Node:Comparing Directories, Next:Adjusting Output, Previous:Incomplete Lines, Up:Top
You can use diff
to compare some or all of the files in two
directory trees. When both file name arguments to diff
are
directories, it compares each file that is contained in both
directories, examining file names in alphabetical order as specified by
the LC_COLLATE
locale category. Normally
diff
is silent about pairs of files that contain no differences,
but if you use the -s
or --report-identical-files
option,
it reports pairs of identical files. Normally diff
reports
subdirectories common to both directories without comparing
subdirectories' files, but if you use the -r
or
--recursive
option, it compares every corresponding pair of files
in the directory trees, as many levels deep as they go.
For file names that are in only one of the directories, diff
normally does not show the contents of the file that exists; it reports
only that the file exists in that directory and not in the other. You
can make diff
act as though the file existed but was empty in the
other directory, so that it outputs the entire contents of the file that
actually exists. (It is output as either an insertion or a
deletion, depending on whether it is in the first or the second
directory given.) To do this, use the -N
or --new-file
option.
If the older directory contains one or more large files that are not in
the newer directory, you can make the patch smaller by using the
--unidirectional-new-file
option instead of -N
.
This option is like -N
except that it only inserts the contents
of files that appear in the second directory but not the first (that is,
files that were added). At the top of the patch, write instructions for
the user applying the patch to remove the files that were deleted before
applying the patch. See Making Patches, for more discussion of
making patches for distribution.
To ignore some files while comparing directories, use the -x
pattern
or --exclude=pattern
option. This option
ignores any files or subdirectories whose base names match the shell
pattern pattern. Unlike in the shell, a period at the start of
the base of a file name matches a wildcard at the start of a pattern.
You should enclose pattern in quotes so that the shell does not
expand it. For example, the option -x '*.[ao]'
ignores any file
whose name ends with .a
or .o
.
This option accumulates if you specify it more than once.
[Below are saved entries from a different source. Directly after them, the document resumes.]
Source: Rummagene, which extracts columns of genes from supplementary tables. Genes are given as human symbols even where the study used another organism, and not in the table's order.

Genes (53): ADGRL1, ANKRD6, AQP3, ATL1, ATP6V1G1, CAPN14, CCDC34, CCR2, CCR5, CD27, CD52, CHI3L2, DCTN3, EEPD1, ELAPOR1, EOMES, EPHB6, ETNK2, FAM184A, FANK1, GNG4, GZMK, HES7, HLA-DMA, ICAM5, IFT25, IFT52, ITM2A, KCNMB4, KLF2, KLHDC3, LYPD3, MARCHF9, MDH1B, NDRG2, NMU, OGDHL, PINK1, PLEKHB1, PLXDC1, PRRT1, SIRPG, SLC12A5, SLC27A1, SLC35B2, SLC7A3, SMYD1, SNTA1, TMSB15A, TRAT1, USP2, VAV3, ZNF439
Column: Table_2.xlsx-Cluster_1-genes
Caption: Click here for additional data file

Genes (79): ADAM9, ADAMTSL4, ALDH1L2, ALPK2, ATF5, ATP2A2, C19orf12, CAMK1D, CHMP5, CLMB, COL1A1, COLGALT2, CSF2RB, DDX60, DGKI, DMGDH, DOK4, DPYSL2, EGFL6, EIF2AK2, FCER2, FERMT2, FGFR3, GCH1, GPR35, HELZ2, HERC5, HMSD, HNF1B, IFI44, IFI44L, IFIT1, IFIT3, IL18R1, IL4I1, INHBE, IQCF3, IRF5, IRF7, IRF9, ITPKA, LAMP3, MAP1B, MX1, NBEAL2, NCALD, NEDD9, NEXN, NHSL1, NXPH3, OAS1, OAS2, OAS3, OASL, OPLAH, PAPPA2, PARP12, PARP14, PTGER1, PTPRG, RBMS3, SCARF1, SEMA6A, SERPINA1, SHROOM1, SIPA1L2, SIRT1, STARD8, SYNE3, THBS4, TMEM92, TMPRSS6, TNFAIP2, TNFRSF8, TRIM25, UBE2QL1, USP18, VWA7, ZNRF1
Column: Table_2.xlsx-Cluster_2-genes
Caption: Click here for additional data file

Genes (148): ABI3, ACP5, ADORA3, ADSS2, AIP, AKAP13, ALDH3B1, ANKH, APBB1IP, APOBR, ARHGAP27, ARRB2, ASGR2, ATOSB, ATP6V0D2, BTK, C1orf162, C5AR2, CABLES1, CALHM2, CAMK1, CAPN1, CASS4, CCR2, CD180, CD1D, CD36, CDK19, CEBPD, CERKL, CHSY1, CLEC10A, CNPY3, CORO1B, CXCR4, CYSLTR2, DCXR, DHRS9, DOCK5, DOK2, DPEP2, DSC2, DUSP28, EDNRB, EEIG2, EEPD1, EPS8, FCER1A, FCGR2A, FCGR2C, FCGR3A, FCGRT, FES, GAL3ST4, GIMAP6, GLCCI1, GNGT2, GPCPD1, GPR34, GPRIN3, HGF, HGSNAT, HSPA6, IDH2, IER5L, IFNGR1, IL1R2, IQSEC2, ITGA4, ITGAE, JAML, KCNK6, KCTD12, LINGO3, LPAR5, LPAR6, MAP4K3, MCM5, MCUB, MEF2A, MEF2C, MGAT4A, MRC1, MS4A4A, MS4A6A, MSR1, NAIP, NCF4, NHSL2, NRG1, NUMA1, ODF2, P2RY13, PALD1, PARM1, PDK4, PEAK3, PECAM1, PHOSPHO1, PKIB, PRR5L, PTGFRN, PTPN18, PTPRO, RCBTB2, RERE, RGS12, RGS19, RGS2, RHOB, RNASE6, RNF125, RNF135, SATB1, SCIMP, SDS, SLC16A5, SLC25A19, SLC35D2, SLC37A2, SLC46A2, SLC7A8, SORL1, SPRED1, ST6GAL1, STAB1, STING1, SYK, TACC3, TBCD, THBS3, TK2, TM6SF1, TMCC3, TMEM65, TMIGD3, TMT1A, TNFRSF11A, TNFRSF21, TRAM2, TRAPPC14, TRIM8, TSC22D3, UBE2R2, VSIG4, WIPF1, YWHAH, ZNF503
Column: Table_1.xlsx-Cluster_1-genes
Caption: Click here for additional data file

Genes (367): ABL2, ABTB2, ACAT2, ACSL1, ACVR2A, ADORA2A, AK4, AKR1B1, ALAS1, ALOX15B, AMPD3, ANKRD33B, ANO6, APOL3, AQP9, ARL4A, ARL5B, ARL8B, ASAP1, ATP2B1, ATP6V1A, AZIN1, B4GALNT2, B4GALT1, B4GALT5, BCL2A1, BCL6, BID, BIRC3, BMAL2, BTG1, BTG3, C1QTNF1, C1orf122, CA2, CAMKK2, CCL20, CCL3, CCL4, CCL4L2, CCM2L, CD40, CD48, CD80, CD82, CD83, CDC42EP2, CDC42EP3, CDK6, CEACAM19, CELF1, CFLAR, CHST11, CHST2, CLIC2, CLIC4, CLIP2, CNBD1, CNOT9, COXFA4L3, CREB1, CREB3, CRYBG1, CS, CSRP2, CSTA, CXCL8, CXorf65, CYB561A3, CYB5A, CYBA, CYC1, CYLD, CYP21A2, CYRIA, DBI, DCUN1D3, DDB1, DENND3, DENND5A, DEPP1, DGAT2, DLD, DNAJB11, DNTTIP2, DPYSL2, DRAM1, DUSP16, DUSP8, DYNLT3, EAF1, ECE1, EDEM1, EDN1, EFHC1, EHD1, EHD4, EIF1B, ELK1, ELOA, ELOVL5, EPB41L2, EPM2AIP1, EPOP, ERN1, ETS2, EYA3, FEZ1, FKBP5, FKTN, FLT1, FOSL2, FPR2, FSCN1, FTH1, FYN, G0S2, G3BP1, GABPB1, GCH1, GGH, GJA3, GJB2, GLA, GNG2, GORAB, GPBP1, GPR108, GPR132, GPR141, GPX3, GRAMD1A, GRINA, GYPC, GYS1, HCAR2, HCAR3, HDGF, HEY1, HIVEP1, HIVEP3, HNRNPC, HSPA13, ICOSLG, IFNAR2, IFNGR2, IFT57, IKBKE, IL10RA, IL18, IL1A, IL1B, IL6, IL7, INHBA, IRAK2, IRAK3, ITGB2, ITGB8, ITPRIP, JAG1, KCNJ2, KCNK5, KCNN4, KDM6B, KYNU, LAMB3, LCP1, LCP2, LHFPL6, LIMK2, LONRF1, LPCAT1, LRP12, LRRC8B, LRRFIP2, LSS, LYPD3, MACC1, MAD2L2, MAMLD1, MAOA, MAP2K3, MARCKS, MCRIP2, MCTP1, MET, MFSD2A, MIS18A, MPZL1, MRPS24, MSANTD3, MTF1, MTFR1, MTMR14, MTMR2, N4BP3, NAF1, NBN, NBPF10, NBPF14, NBPF15, NBPF19, NBPF8, NBPF9, NDUFV2, NEBL, NEDD4L, NEMP1, NFATC1, NFE2L3, NFKB1, NFKB2, NFKBIA, NFKBIZ, NID1, NINJ1, NIT2, NLRP3, NOC3L, NOL4L, NOTCH2, NUP58, OAZ2, OR2L2, OR8A1, OSGIN2, P4HA1, PDCD5, PDE4B, PDE4DIP, PDE6H, PDSS1, PEDS1, PIK3AP1, PIM3, PLAC8, PLAGL2, PLEK, PLEKHM3, PLXNA1, PM20D2, PNKD, PNRC1, POGLUT1, PPA1, PPP1R15A, PPP3CC, PPP4R4, PSMA6, PTAFR, PTGER2, PTGER4, PTPN1, PTPRJ, RAB13, RAB8B, RALGAPA2, RASSF4, RBBP9, REL, RELA, RHBDF2, RHOF, RILPL2, RIPK2, RNF141, RNF144B, RNF175, RUBCNL, SAMD14, SAMSN1, SAMTOR, SCARF1, SCN1B, SDC4, SEC22B, SEC24A, SEMA4A, SERPINB1, SERPINB2, SERPINB9, SERTAD2, SFR1, SGPP2, SH2D3A, SINHCAF, SLAMF7, SLC1A3, SLC1A6, SLC25A12, SLC2A6, SLC35E3, SLC39A13, SLC39A8, SLC43A3, SLC9A4, SLC9A9, SMCO4, SMPD2, SNX10, SOCS3, SOD2, SPRED2, SQLE, SQOR, SRD5A1, SRGN, SRI, ST3GAL1, ST3GAL4, STARD10, STARD3NL, STEAP4, STK26, SUSD6, TAB3, TANK, TBC1D2B, TBC1D30, TBC1D9, TCF7L2, TGIF2, TGS1, TIFA, TJP2, TLE1, TLR2, TMEM132A, TMEM138, TMEM165, TMEM88, TNFAIP2, TNFAIP3, TNFAIP6, TNFAIP8, TNFRSF10B, TNFRSF9, TNFSF14, TNFSF15, TNIP1, TP53BP2, TPRA1, TRAF1, TRIP10, TRPA1, UPB1, USP12, USP13, USP49, UXS1, VAV1, VILL, VOPP1, VSIG10, VWA5A, WNK2, WTAP, XBP1, XKR4, YRDC, YTHDF3, ZC3H12A, ZC3H12C, ZMIZ2, ZNF697, ZSWIM4
Column: Table_1.xlsx-Cluster_2-genes
Caption: Click here for additional data file

Genes (133): ABCA7, ABHD15, ABHD8, ACAP1, ACSS2, ADCK5, AKNA, ANKRD13D, ANKZF1, ANO8, ARHGAP19, ARID3B, ATP2B4, AUH, BMF, BORCS6, C1orf35, CALCOCO1, CASP2, CC2D1A, CD302, CDIPT, CDK2AP2, CLDN7, CMTM1, CORO1A, CTC1, CX3CR1, DGAT1, EHMT2, EPOR, ESYT1, FAM78A, FLI1, GSTK1, HABP4, HACD4, HDAC5, HDDC3, HERC2, HMGB2, HRH2, IMPA2, IRF3, JMJD7-PLA2G4B, KCNQ1, KIFC2, KLHL17, LAMTOR2, LDB1, LRP1, LSM4, LZTS2, MAML3, MBNL2, MEF2D, MEN1, MIMS2, MPC1, MPC2, MPST, MPZL3, MRI1, MRPL34, MXI1, MYCL, NAA40, NAPRT, NATD1, NCKAP5L, NCKIPSD, NHERF1, NUP210, OPRL1, ORAI3, ORMDL3, PAQR4, PDK3, PEX1, PHF12, PHKG2, PIGS, PINK1, PLCD3, PLD3, PLSCR3, POLD1, PORCN, PPOX, PPP1R13L, PPP1R26, PRR12, PSTPIP1, PTK2B, PYGL, PYGO2, RAB11FIP1, RAB3D, RASSF1, RASSF7, RHOT1, RNF168, RNF44, ROGDI, RRAS, RRM2B, RUSC1, SH3GLB2, SHPK, SLC12A9, SLC26A6, SLX1A, SOX12, SPINT2, STX10, THYN1, TIMP2, TMEM102, TMEM107, TMEM218, TP53I13, TPCN1, TRPV1, TTC13, TUT4, USP35, VPS26B, WDFY2, WIPI2, YIF1B, ZMYM3, ZNF700, ZNF768
Column: Table_1.xlsx-Cluster_3-genes
Caption: Click here for additional data file

Genes (286): ABCF1, ACOD1, ACP2, ACSL5, ADAM17, ADAMDEC1, ADCY9, ADGRE1, ADM, AGTRAP, AHR, AIFM2, AKT1S1, AMZ1, ANKDD1A, ANKRD1, ANKRD66, ANXA7, AP1S2, APBA3, ARHGAP31, ARRDC4, ARSB, ATP2C1, ATP6V1E2, ATXN1, B2M, BEST1, CAMK1G, CAVIN4, CCL22, CCL23, CCL5, CCRL2, CD274, CD44, CD58, CENPU, CEP83, CHMP4B, CHP2, CIMIP5, CLEC4E, COL17A1, CRACD, CREBL2, CRIM1, CSF2RA, CSF2RB, CSKMT, CUL4A, CXCL5, CYB5D1, CYBB, CYP27A1, CYTH1, DLGAP3, DMXL2, DNAAF1, DNAJB6, DOT1L, DUSP2, E2F3, EBI3, EEF1AKMT3, ELOVL7, EML4, ENTPD7, EREG, ESPL1, ETV3, ETV3L, F3, FAM186B, FCAR, FGR, FMNL3, FNDC3B, FOSL1, GCKR, GCLM, GLS, GPAT4, GPR107, GPR137B, GPR35, GPR68, GPR84, GSAP, GSR, HCK, HIVEP2, HLA-DRA, HMGCS1, HS3ST3B1, HS6ST1, ICAM1, IGSF6, IL18BP, IL2RA, IL2RG, IL4I1, IL7R, INF2, INTU, IRGQ, KANK1, KCNN1, KMO, KPNB1, LAMP3, LPAR1, LPXN, LRP8, LRRC32, LYN, LYRM4, MAFF, MAFG, MAP1LC3A, MAPK6, MCOLN2, ME1, MED13, MEI1, METTL1, MGLL, MINPP1, MLLT6, MMP14, MMP9, MREG, MSC, MTHFD2, NAB1, NAMPT, NCF1, NCR3LG1, NFAT5, NFE2L2, NFKBIB, NIBAN1, NPLOC4, NQO1, NRP2, NSUN3, NUP62, NXT2, OR5AS1, OR5B21, OSBPL6, OSGIN1, OTUD4, P2RX4, PCID2, PDE7A, PDLIM5, PEAK1, PFKFB3, PGD, PILRA, PITPNB, PLA2G7, PLAUR, PLCL1, PLEKHF2, PNPLA1, POU2F2, PPP1R15B, PPP1R18, PRDX1, PROZ, PRPF40B, PRR16, PSD3, PSEN1, PSMA1, PSMA3, PSMD11, PSTPIP2, PTGIR, PTGR1, PTPN12, PTPRE, PTX3, PVR, RAB10, RAB39A, RAB5A, RAP2C, RAPGEF1, RASGEF1B, RASGRP1, RASSF5, RELB, RFFL, RFTN1, RHOQ, RHOU, RIN2, RIOX1, RIPOR3, RIT1, RNF145, RNF19B, RPA4, RPGR, RRP15, S100A12, SDF4, SERPINA1, SGTB, SLC11A2, SLC15A3, SLC30A4, SLC3A2, SLC41A2, SLC6A6, SLC7A11, SLC7A7, SLC9A8, SLCO3A1, SLCO5A1, SMAD3, SMG9, SNN, SNX9, SPAG9, SPATA31G1, SPATC1, SPG21, SQSTM1, SRC, SRGAP3, SRXN1, STK17A, STX11, SYNPO2, TAB2, TAF4B, TALDO1, TAPBP, TBC1D12, TBC1D17, TDP2, TFEC, TFPI2, THBS1, TLK1, TMC2, TMEM255A, TMOD1, TNF, TNFRSF18, TNFRSF4, TNIP2, TNIP3, TNNT2, TNS3, TPM4, TRA2B, TRAF2, TRAF3, TRIM16, TRIM36, TRPM2, TTLL4, TXLNB, TXN, TXNRD1, UBC, UBE2E1, UBE2E2, UBE2Z, UBTD2, UGCG, URGCP, VPS37C, WDR11, WFDC1, WNT5A, ZBTB10, ZC3H12B, ZFHX2, ZHX2, ZNF786
Column: Table_1.xlsx-Cluster_4-genes
Caption: Click here for additional data file

Genes (179): ADAMTSL4, AGAP9, ALOX5, AMPD2, ARHGAP9, ARHGEF6, ARMC7, ARPIN, ASGR1, ATG4C, ATM, ATOSA, C11orf21, C2CD2L, CALM2, CARD9, CASP8, CAT, CBFA2T3, CCDC112, CCDC28A, CD300A, CD300LB, CD300LF, CD86, CDK5, CDKN1C, CEBPA, CELF2, CIAO2A, CILK1, CISH, CKAP2, CKLF, CLEC2B, CRIP3, CTDSP1, DAGLB, DBP, DDAH2, DDRGK1, DEF6, DGKA, DGKE, DNAJC13, DOK1, EAPP, EVI2B, FAM53B, FGD4, FOXO1, FRAT1, FRAT2, GCNT1, GIMAP4, GPBAR1, GRK2, HEXA, HEXB, HHEX, HLA-DMB, HSD17B11, HSPBAP1, INPP4A, INPP5D, IPCEF1, ITGB7, ITM2B, JUND, KIAA1614, KLHDC3, LAT2, LDLRAP1, LIMD1, LMO2, LOXL3, LRP5, LSP1, LYL1, MAN2A2, MAP3K1, MAP3K14, MAP3K3, MARCHF1, MBP, MBTD1, METTL17, MFNG, MIF4GD, MINDY1, MIS18BP1, MLXIP, MNDA, MPZL2, MTX1, MXD4, MYO18A, NHLRC3, NLRP1, NLRP12, NNT, NUAK2, NUDT16, OGFRL1, OTULINL, PAFAH2, PCMTD2, PDP1, PELI2, PFKFB4, PHTF2, PLA2G15, PLCB2, PNPLA2, PNPLA6, POLR3GL, PRAM1, PROC, PSRC1, PTPN22, RAB11FIP4, RAB37, RAP2A, RBP7, REEP4, RGS14, RGS18, RIN1, RNF166, S100A4, S1PR4, SCAMP4, SCRN2, SECTM1, SELPLG, SHB, SIGLEC7, SKI, SLC22A15, SLC35A1, SLC46A3, SNX30, SORT1, SSBP4, SSH3, STK32C, STX6, SULF2, SULT1A3, TESK2, TIMELESS, TLR6, TMEM134, TMEM86A, TMEM94, TMTC4, TNFSF13, TRERF1, TRIM62, TTC7A, TUBA1A, USP21, VAMP8, VIPR1, VSIR, YPEL3, ZBTB18, ZBTB4, ZBTB47, ZBTB7B, ZFP36L2, ZFYVE19, ZNF219, ZNF385A, ZNF395, ZNF467, ZNF524, ZNF652, ZNF740
Column: Table_1.xlsx-Cluster_5-genes
Caption: Click here for additional data file

Paper: PMC9111747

For example,
using the options -x 'RCS' -x '*,v'
ignores any file or
subdirectory whose base name is RCS
or ends with ,v
.
If you need to give this option many times, you can instead put the
patterns in a file, one pattern per line, and use the -X
file
or --exclude-from=file
option.
If you have been comparing two directories and stopped partway through,
later you might want to continue where you left off. You can do this by
using the -S file
or --starting-file=file
option. This compares only the file file and all alphabetically
later files in the topmost directory level.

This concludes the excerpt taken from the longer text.